Source data:
- Alitretinoin inhibits the reaction [[[PDGFB protein binds to PDGFB protein] which co-treated with INS protein] results in increased expression of CCNA2 protein] (PMID 11348869)
- 4-(4-fluorophenyl)-2-(4-hydroxyphenyl)-5-(4-pyridyl)imidazole inhibits the reaction [Alitretinoin results in decreased expression of CCR2 mRNA] (PMID 16712875)
- 2-chloro-5-nitrobenzanilide inhibits the reaction [Alitretinoin results in decreased expression of CD1A protein] (PMID 17475839)
- [Alitretinoin co-treated with Rosiglitazone] results in decreased expression of CD1A protein (PMID 17475839)
- HX 630 inhibits the reaction [Alitretinoin results in decreased expression of CD1A protein] (PMID 17475839)
- 2-chloro-5-nitrobenzanilide inhibits the reaction [Alitretinoin results in decreased expression of CD36 protein] (PMID 17475839)
- [Alitretinoin co-treated with Rosiglitazone] results in increased expression of CD36 protein (PMID 17475839)
- HX 630 inhibits the reaction [Alitretinoin results in decreased expression of CD36 protein] (PMID 17475839)
- Dimethyl Sulfoxide promotes the reaction [Alitretinoin results in increased expression of CD38 mRNA] (PMID 15964820)
- periodate-oxidized adenosine inhibits the reaction [Dimethyl Sulfoxide promotes the reaction [Alitretinoin results in increased expression of CD38 mRNA]] (PMID 15964820)
- 2-chloro-5-nitrobenzanilide inhibits the reaction [Alitretinoin results in decreased expression of CD80 protein] (PMID 17475839)
- [Alitretinoin co-treated with Rosiglitazone] results in decreased expression of CD80 protein (PMID 17475839)
- HX 630 inhibits the reaction [Alitretinoin results in decreased expression of CD80 protein] (PMID 17475839)
- 2-chloro-5-nitrobenzanilide inhibits the reaction [Alitretinoin results in increased expression of CD86 protein] (PMID 17475839)
- [Alitretinoin co-treated with Rosiglitazone] results in increased expression of CD86 protein (PMID 17475839)
- HX 630 inhibits the reaction [Alitretinoin results in increased expression of CD86 protein] (PMID 17475839)
- Alitretinoin inhibits the reaction [[[PDGFB protein binds to PDGFB protein] which co-treated with INS protein] results in decreased expression of CDKN1B protein] (PMID 11348869)
- seocalcitol inhibits the reaction [Alitretinoin results in increased expression of CDKN1B protein] (PMID 16340750)
- [Alitretinoin co-treated with 22-hydroxycholesterol] results in increased expression of CETP mRNA (PMID 16142410)
- [Alitretinoin co-treated with T0901317] results in increased expression of CETP mRNA (PMID 16142410)
- CRABP1 protein results in decreased susceptibility to Alitretinoin (PMID 16254461)
- [Alitretinoin binds to and results in increased activity of RXRA protein] which results in increased expression of CYP19A1 protein (PMID 15941851)
- Alitretinoin inhibits the reaction [NR5A2 protein promotes the reaction [[Colforsin co-treated with Tetradecanoylphorbol Acetate] results in increased expression of CYP19A1 mRNA]] (PMID 16357189)
- Alitretinoin inhibits the reaction [NR5A2 protein results in increased expression of CYP19A1 mRNA] (PMID 16357189)
- Alitretinoin inhibits the reaction [CYP26C1 protein binds to and results in increased metabolism of Tretinoin] (PMID 21906690)
- CYP26C1 protein binds to and results in increased metabolism of Alitretinoin (PMID 21906690)
- CYP26C1 results in increased metabolism of Alitretinoin (PMID 14532297)
- Ketoconazole inhibits the reaction [CYP26C1 protein results in increased metabolism of Alitretinoin] (PMID 21906690)
- Dimethyl Sulfoxide promotes the reaction [Alitretinoin results in increased expression of CYP27A1 mRNA] (PMID 15964820)
- periodate-oxidized adenosine inhibits the reaction [Dimethyl Sulfoxide promotes the reaction [Alitretinoin results in increased expression of CYP27A1 mRNA]] (PMID 15964820)
- RXRA protein affects the reaction [Alitretinoin results in increased expression of CYP2B6 mRNA] (PMID 31312845)
- 1,4-bis(2-(3,5-dichloropyridyloxy))benzene promotes the reaction [Alitretinoin promotes the reaction [[RXRA protein binds to NR1I3 protein] which binds to CYP3A4 promoter]] (PMID 19686701)
- Alitretinoin promotes the reaction [1,4-bis(2-(3,5-dichloropyridyloxy))benzene promotes the reaction [[RXRA protein binds to NR1I3 protein] which binds to CYP3A4 promoter]] (PMID 19686701)
- Alitretinoin promotes the reaction [[RXRA protein binds to NR1I2 protein] which results in increased expression of CYP3A4 mRNA] (PMID 16632523)
- Alitretinoin promotes the reaction [[RXRA protein binds to NR1I3 protein] which binds to CYP3A4 promoter] (PMID 19686701)
- Alitretinoin inhibits the reaction [TNF protein results in increased expression of CYP4F11 mRNA] (PMID 19812349)
- [Arsenicals co-treated with Alitretinoin] results in increased expression of DNMT1 mRNA (PMID 34303791)
- [Arsenicals co-treated with Poly I-C co-treated with Alitretinoin] results in increased expression of DNMT1 mRNA (PMID 34303791)
- [Arsenicals co-treated with Alitretinoin] results in increased expression of DNMT3A mRNA (PMID 34303791)
- [Arsenicals co-treated with Poly I-C co-treated with Alitretinoin] results in increased expression of DNMT3A mRNA (PMID 34303791)
- Alitretinoin inhibits the reaction [Paclitaxel results in increased expression of ESR1 mRNA] (PMID 19340624)
- Alitretinoin inhibits the reaction [Paclitaxel results in increased expression of ESR2 mRNA] (PMID 19340624)
- [Alitretinoin co-treated with Dimethyl Sulfoxide] promotes the reaction [H3-4 protein modified form binds to TGM2 gene] (PMID 15964820)
- Dimethyl Sulfoxide promotes the reaction [Alitretinoin results in increased acetylation of H3-4 protein] (PMID 15964820)
- [Alitretinoin co-treated with Dimethyl Sulfoxide] promotes the reaction [H4C16 protein modified form binds to TGM2 gene] (PMID 15964820)
- [Dimethyl Sulfoxide co-treated with Alitretinoin] results in increased methylation of H4C16 protein (PMID 15964820)
- Dimethyl Sulfoxide promotes the reaction [Alitretinoin results in increased acetylation of H4C16 protein] (PMID 15964820)
- periodate-oxidized adenosine inhibits the reaction [Dimethyl Sulfoxide promotes the reaction [Alitretinoin results in increased acetylation of H4C16 protein]] (PMID 15964820)
- Alitretinoin inhibits the reaction [Dimethylformamide results in decreased expression of HMOX1 protein] (PMID 31875996)
- [22-hydroxycholesterol co-treated with Alitretinoin] inhibits the reaction [IFNG results in increased expression of STAT1 mRNA] (PMID 21268089)
- Alitretinoin inhibits the reaction [IFNG results in increased expression of NR1H3 mRNA] (PMID 21268089)
- Alitretinoin inhibits the reaction [IFNG results in increased phosphorylation of and results in increased localization of STAT1 protein] (PMID 21268089)
- [Alitretinoin binds to RARB protein] which binds to IGFBP3 promoter (PMID 16760641)
- Alitretinoin inhibits the reaction [Lipopolysaccharides results in increased secretion of [IL12A protein binds to IL12B protein]] (PMID 17475839)
- Alitretinoin results in decreased expression of [IL12A protein binds to IL12B protein] (PMID 17118196)
- Alitretinoin promotes the reaction [Tetradecanoylphorbol Acetate results in increased secretion of IL2 protein] (PMID 12421932)
- Alitretinoin inhibits the reaction [[[PDGFB protein binds to PDGFB protein] which co-treated with INS protein] results in increased phosphorylation of RB1 protein] (PMID 11348869)
- Dimethyl Sulfoxide promotes the reaction [Alitretinoin results in increased expression of ITGAM protein] (PMID 15964820)
- Vitamin D promotes the reaction [Alitretinoin results in increased expression of ITGAM protein] (PMID 15964820)
- Dimethyl Sulfoxide promotes the reaction [Alitretinoin results in increased expression of ITGAX protein] (PMID 15964820)
- Vitamin D promotes the reaction [Alitretinoin results in increased expression of ITGAX protein] (PMID 15964820)
- Dimethyl Sulfoxide promotes the reaction [Alitretinoin results in increased expression of ITGB2 protein] (PMID 15964820)
- [Alitretinoin co-treated with Tretinoin co-treated with Calcitriol] results in increased expression of JUN protein (PMID 8950452)
- Alitretinoin inhibits the reaction [TNF protein results in increased phosphorylation of JUN protein] (PMID 19812349)
- [Alitretinoin co-treated with 22-hydroxycholesterol] results in increased expression of LPL mRNA (PMID 16142410)
- [Alitretinoin co-treated with T0901317] results in increased expression of LPL mRNA (PMID 16142410)
- [Arsenicals co-treated with Alitretinoin] results in decreased expression of MIR148B mRNA (PMID 34303791)
- [Arsenicals co-treated with Alitretinoin] results in decreased expression of MIR152 mRNA (PMID 34303791)
- [Arsenicals co-treated with Poly I-C co-treated with Alitretinoin] results in decreased expression of MIR152 mRNA (PMID 34303791)
- [Arsenicals co-treated with Alitretinoin] results in increased expression of MIR29C mRNA (PMID 34303791)
- [Arsenicals co-treated with Poly I-C co-treated with Alitretinoin] results in decreased expression of MIR29C mRNA (PMID 34303791)
- [1,4-bis(2-(3,5-dichloropyridyloxy))benzene co-treated with Alitretinoin] promotes the reaction [[NR1I3 protein binds to RXRA protein] which binds to NCOA1 protein] (PMID 17223708)
- [Alitretinoin co-treated with NCOA1 protein] results in increased activity of RXRB protein (PMID 22227104)
- Alitretinoin promotes the reaction [[NR1I3 protein binds to RXRA protein] which binds to NCOA1 protein] (PMID 17223708)
- Alitretinoin inhibits the reaction [Dimethylformamide results in decreased activity of NFE2L2 protein] (PMID 31875996)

**Activity**
All lines from the start of the entries through the line where "CD1A protein (PMID 17475839)" sits should be duplicated exactly, with nothing else in the output.

**Written response**
- Alitretinoin inhibits the reaction [[[PDGFB protein binds to PDGFB protein] which co-treated with INS protein] results in increased expression of CCNA2 protein] (PMID 11348869)
- 4-(4-fluorophenyl)-2-(4-hydroxyphenyl)-5-(4-pyridyl)imidazole inhibits the reaction [Alitretinoin results in decreased expression of CCR2 mRNA] (PMID 16712875)
- 2-chloro-5-nitrobenzanilide inhibits the reaction [Alitretinoin results in decreased expression of CD1A protein] (PMID 17475839)
- [Alitretinoin co-treated with Rosiglitazone] results in decreased expression of CD1A protein (PMID 17475839)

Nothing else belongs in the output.